We note that all periodic orbits correspond to a fixed point by def. Thus using $\sqrt{\mu}$, we check the periodic orbits corresponding to this fixed point;

That is $P(\sqrt{\mu})=(\frac{1}{\mu}+(\frac{1}{\mu}-\frac{1}{\mu})e^{-4 \pi \mu})^{\frac{-1}{2}}$.

Then finding the corresponding eigenvalue around the fixed point;
$r=\sqrt{\mu}$ which is $\lambda = e^{-4 \pi \mu} < 1 $

So what does this tell us about the system and in particular about our Poincare map, especially at $(0,0)$.

I will include the graph with some periodic orbits around the origin to show;

if $\mu < 0 \implies (0,0) =$ Spiral sink
if $\mu > 0 \implies (0,0) =$ Spiral Source

Can you guess which phase portrait corresponded to the hypothesis above?
View attachment 7633
View attachment 7632

2) Consider the following vector field on $R^2$
$x'=\mu x -y-x(x^2 +y^2)$
$y'=x+\mu y -y(x^2 +y^2) $
where $\mu\in\Bbb{R}$. Define the cross section $\Sigma$ to the vector field by
$\Sigma=\{(r, \theta) \in \Bbb{R}$x$ [0, 2\pi]\}$ given $r >0, \theta =0$

 

[DrWahoo]

Hint for #3.

Convert to polar coordinates.
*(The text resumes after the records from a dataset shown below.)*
A KEGG organism pathway
Organism: Candidatus Fermentimicrarchaeum limneticum (Prokaryotes > Archaea > Microcaldota > Fermentimicrarchaeum)

Reactions
- Acetoacetyl-[acp] => (3R)-3-Hydroxybutanoyl-[acyl-carrier protein]. (3R)-3-Hydroxybutanoyl-[acyl-carrier protein] + NADP+ <=> Acetoacetyl-[acp] + NADPH + H+ (R04533, EC 1.1.1.100). Catalysed by 3-oxoacyl-[acyl-carrier protein] reductase: Sv326_0003.
- 3-Oxohexanoyl-[acp] => (3R)-3-Hydroxyhexanoyl-[acyl-carrier protein]. (3R)-3-Hydroxyhexanoyl-[acyl-carrier protein] + NADP+ <=> 3-Oxohexanoyl-[acp] + NADPH + H+ (R04953, EC 1.1.1.100). Catalysed by 3-oxoacyl-[acyl-carrier protein] reductase: Sv326_0003.
- 3-Oxooctanoyl-[acp] => (3R)-3-Hydroxyoctanoyl-[acyl-carrier protein]. (3R)-3-Hydroxyoctanoyl-[acyl-carrier protein] + NADP+ <=> 3-Oxooctanoyl-[acp] + NADPH + H+ (R04536, EC 1.1.1.100). Catalysed by 3-oxoacyl-[acyl-carrier protein] reductase: Sv326_0003.
- 3-Oxodecanoyl-[acp] => (3R)-3-Hydroxydecanoyl-[acyl-carrier protein]. (3R)-3-Hydroxydecanoyl-[acyl-carrier protein] + NADP+ <=> 3-Oxodecanoyl-[acp] + NADPH (R04534, EC 1.1.1.100). Catalysed by 3-oxoacyl-[acyl-carrier protein] reductase: Sv326_0003.
- 3-Oxododecanoyl-[acp] => (3R)-3-Hydroxydodecanoyl-[acyl-carrier protein]. (3R)-3-Hydroxydodecanoyl-[acyl-carrier protein] + NADP+ <=> 3-Oxododecanoyl-[acp] + NADPH + H+ (R04964, EC 1.1.1.100). Catalysed by 3-oxoacyl-[acyl-carrier protein] reductase: Sv326_0003.
- 3-Oxotetradecanoyl-[acp] => (3R)-3-Hydroxytetradecanoyl-[acyl-carrier protein]. (3R)-3-Hydroxytetradecanoyl-[acyl-carrier protein] + NADP+ <=> 3-Oxotetradecanoyl-[acp] + NADPH + H+ (R04566, EC 1.1.1.100). Catalysed by 3-oxoacyl-[acyl-carrier protein] reductase: Sv326_0003.
- 3-Oxohexadecanoyl-[acp] => (3R)-3-Hydroxypalmitoyl-[acyl-carrier protein]. (3R)-3-Hydroxypalmitoyl-[acyl-carrier protein] + NADP+ <=> 3-Oxohexadecanoyl-[acp] + NADPH + H+ (R04543, EC 1.1.1.100). Catalysed by 3-oxoacyl-[acyl-carrier protein] reductase: Sv326_0003.
- 3-Oxohexanoyl-CoA <=> Butanoyl-CoA + Acetyl-CoA. Acetyl-CoA + Butanoyl-CoA <=> CoA + 3-Oxohexanoyl-CoA (R01177, EC 2.3.1.9). Catalysed by acetyl-CoA C-acetyltransferase: Sv326_0137.
- Acetoacetyl-CoA <=> Acetyl-CoA. 2 Acetyl-CoA <=> CoA + Acetoacetyl-CoA (R00238, EC 2.3.1.9). Catalysed by acetyl-CoA C-acetyltransferase: Sv326_0137.
- 3-Oxostearoyl-[acp] => (3R)-3-Hydroxyoctadecanoyl-[acyl-carrier protein]. 3-Oxostearoyl-[acp] + NADPH + H+ <=> (3R)-3-Hydroxyoctadecanoyl-[acyl-carrier protein] + NADP+ (R07763, EC 1.1.1.100). Catalysed by 3-oxoacyl-[acyl-carrier protein] reductase: Sv326_0003.

The pathway described above: Fatty acid metabolism - Candidatus Fermentimicrarchaeum limneticum
KEGG pathway flt01212
Class: Pathway map
One subsystem of MegaModel for ASV00144 from 3 GCFs (ModelSEED/ProjectNotebooks), a genome-scale metabolic model of an organism or community that the file does not name: 6 reactions and 6 genes.
The model file names no subsystems; reactions are grouped by the subsystem or pathway that their identifiers have in BiGG, VMH, KEGG or MetaCyc.

1. Alanine Racemase, EC 5.1.1.1
   L-alanine <-> D-alanine  (cytosol)
   Genes: 768727.3.858.peg
   Rhea 20252; KEGG R00401; MetaNetX MNXR95693

2. D-alanine--D-alanine ligase (EC 6.3.2.4)
   2 D-alanine + ATP -> D-Alanyl-D-alanine + ADP + H+ + phosphate  (cytosol)
   MetaNetX MNXR614

3. L-Alanine Transaminase, EC 2.6.1.2
   2-Oxoglutarate + L-alanine <-> L-glutamate + Pyruvate  (cytosol)
   Genes: 768727.3.1048.peg
   Rhea 19456; KEGG R00258; MetaNetX MNXR95698

4. Aspartate Transaminase, EC 2.6.1.1
   2-Oxoglutarate + L-aspartate <-> Oxaloacetate + L-glutamate  (cytosol)
   Genes: 768727.3.591.peg
   Rhea 21827; KEGG R00355; MetaNetX MNXR96079

5. L-Asparagine Amidohydrolase / Cyanoamino Acid Metabolism / Nitrogen Metabolism Ec:3.5.1.1 Ec:3.5.1.38
   L-asparagine + H2O -> L-aspartate + Ammonium  (cytosol)
   Genes: 768727.3.824_15.peg
   MetaNetX MNXR81754

6. L-aspartase, EC 4.3.1.1
   L-aspartate -> Fumarate + Ammonium  (cytosol)
   Genes: HMPREF9323_RS00045 or WP_004696758.1
   Rhea 16604; KEGG R00490; MetaNetX MNXR96099

Subsystem: Alanine and Aspartate Metabolism
A KEGG organism pathway
Organism: Nostoc sp. PCC 7120 (Prokaryotes > Bacteria > Cyanobacteriota > Nostoc)

Reactions
  Chloroacetaldehyde => Chloroacetic acid. Chloroacetaldehyde + NAD+ + H2O <=> Chloroacetic acid + NADH + H+ (R05286, EC 1.2.1.3). Catalysed by aldehyde dehydrogenase (NAD+): alr3672.
  Chloroacetic acid => Glycolate. Chloroacetic acid + H2O <=> Glycolate + Hydrochloric acid (R05287, EC 3.8.1.3). Catalysed by haloacetate dehalogenase: alr0039.
  trans-3-Chloro-2-propene-1-ol => trans-3-Chloroallyl aldehyde. trans-3-Chloro-2-propene-1-ol + NAD+ <=> trans-3-Chloroallyl aldehyde + NADH + H+ (R05233, EC 1.1.1.1). Catalysed by S-(hydroxymethyl)glutathione dehydrogenase / alcohol dehydrogenase: all2810; alcohol dehydrogenase, propanol-preferring: all0879.
  trans-3-Chloroallyl aldehyde => trans-3-Chloroacrylic acid. trans-3-Chloroallyl aldehyde + H2O <=> trans-3-Chloroacrylic acid + 2 H+ (R05237, EC 1.2.1.3). Catalysed by aldehyde dehydrogenase (NAD+): alr3672.
  cis-3-Chloro-2-propene-1-ol => cis-3-Chloroallyl aldehyde. cis-3-Chloro-2-propene-1-ol + NAD+ <=> cis-3-Chloroallyl aldehyde + NADH + H+ (R05234, EC 1.1.1.1). Catalysed by S-(hydroxymethyl)glutathione dehydrogenase / alcohol dehydrogenase: all2810; alcohol dehydrogenase, propanol-preferring: all0879.
  cis-3-Chloroallyl aldehyde => cis-3-Chloroacrylic acid. cis-3-Chloroallyl aldehyde + H2O <=> cis-3-Chloroacrylic acid + 2 H+ (R05238, EC 1.2.1.3). Catalysed by aldehyde dehydrogenase (NAD+): alr3672.
  Acetylene => Ethylene. Acetylene + Reduced ferredoxin + 2 H+ + ATP + H2O <=> Ethylene + Oxidized ferredoxin + ADP + Orthophosphate (R05496, EC 1.18.6.1). Catalysed by nitrogenase molybdenum-iron protein alpha chain: nifD (all1454); nitrogenase iron protein NifH: nifH (all1455), nifH2 (alr0874); nitrogenase molybdenum-iron protein beta chain: nifK (all1440).

The pathway described above: Chloroalkane and chloroalkene degradation - Nostoc sp. PCC 7120
KEGG pathway ana00625
Class: Metabolism > Xenobiotics biodegradation and metabolism
Cardiolipin Biosynthesis CL(13:0/a-15:0/i-20:0/22:0) (SMP0196717, PW198410)

Organism: Homo sapiens
Category: Metabolic

Description:
Cardiolipin (CL) is an important component of the inner mitochondrial membrane where it constitutes about 20% of the total lipid composition. It is essential for the optimal function of numerous enzymes that are involved in mitochondrial energy metabolism (Wikipedia). Cardiolipin biosynthesis occurs mainly in the mitochondria, but there also exists an alternative synthesis route for CDP-diacylglycerol that takes place in the endoplasmic reticulum. This second route may supplement this pathway. All membrane-localized enzymes are coloured dark green in the image. First, dihydroxyacetone phosphate (or glycerone phosphate) from glycolysis is used by the cytosolic enzyme glycerol-3-phosphate dehydrogenase [NAD(+)] to synthesize sn-glycerol 3-phosphate. Second, the mitochondrial outer membrane enzyme glycerol-3-phosphate acyltransferase esterifies an acyl-group to the sn-1 position of sn-glycerol 3-phosphate to form 1-acyl-sn-glycerol 3-phosphate (lysophosphatidic acid or LPA). Third, the enzyme 1-acyl-sn-glycerol-3-phosphate acyltransferase converts LPA into phosphatidic acid (PA or 1,2-diacyl-sn-glycerol 3-phosphate) by esterifying an acyl-group to the sn-2 position of the glycerol backbone. PA is then transferred to the inner mitochondrial membrane to continue cardiolipin synthesis. Fourth, magnesium-dependent phosphatidate cytidylyltransferase catalyzes the conversion of PA into CDP-diacylglycerol. Fifth, CDP-diacylglycerol--glycerol-3-phosphate 3-phosphatidyltransferase synthesizes phosphatidylglycerophosphate (PGP). Sixth, phosphatidylglycerophosphatase and protein-tyrosine phosphatase dephosphorylates PGP to form phosphatidylglycerol (PG). Last, cardiolipin synthase catalyzes the synthesis of cardiolipin by transferring a phosphatidyl group from a second CDP-diacylglycerol to PG. It requires a divalent metal cation cofactor.

References:
PMID 16678169, PMID 21173190, PMID 22409430, PMID 18238778, PMID 16460752, PMID 24549054, PMID 7772607, PMID 14702039, PMID 17974005
Path2Models BMID000000141995: Monoterpenoid biosynthesis
Organism: Chlamydia trachomatis serovar L2b (strain UCH-1/proctitis)
2 reactions.
The model assigns no subsystems; reactions are grouped by the KEGG pathway of their KEGG reaction. Arrows are two-way because the pipeline did not curate directions.

1. geranyl-diphosphate diphosphate-lyase [(3S)-linalool-forming], EC 4.2.3.-, 4.2.3.25
   Geranyl diphosphate + H2O <=> diphosphate(3-) + (S)-linalool  (intracellular)
   KEGG R07631

2. geranyl-diphosphate diphosphate-lyase [(3R)-linalool-forming], EC 4.2.3.26
   Geranyl diphosphate + H2O <=> diphosphate(3-) + (R)-linalool  (intracellular)
   KEGG R07632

Set the RHS of each DE to 0 and solve. What possible equilibrium points do we have?
Can you follow the steps from #2 to get the answer?

Another method is to think of solutions to a similar DE, instead of to the 5th power, what if the largest power was 3. Would our phase portraits look any different? How would this affect a general solution to the model if there is one?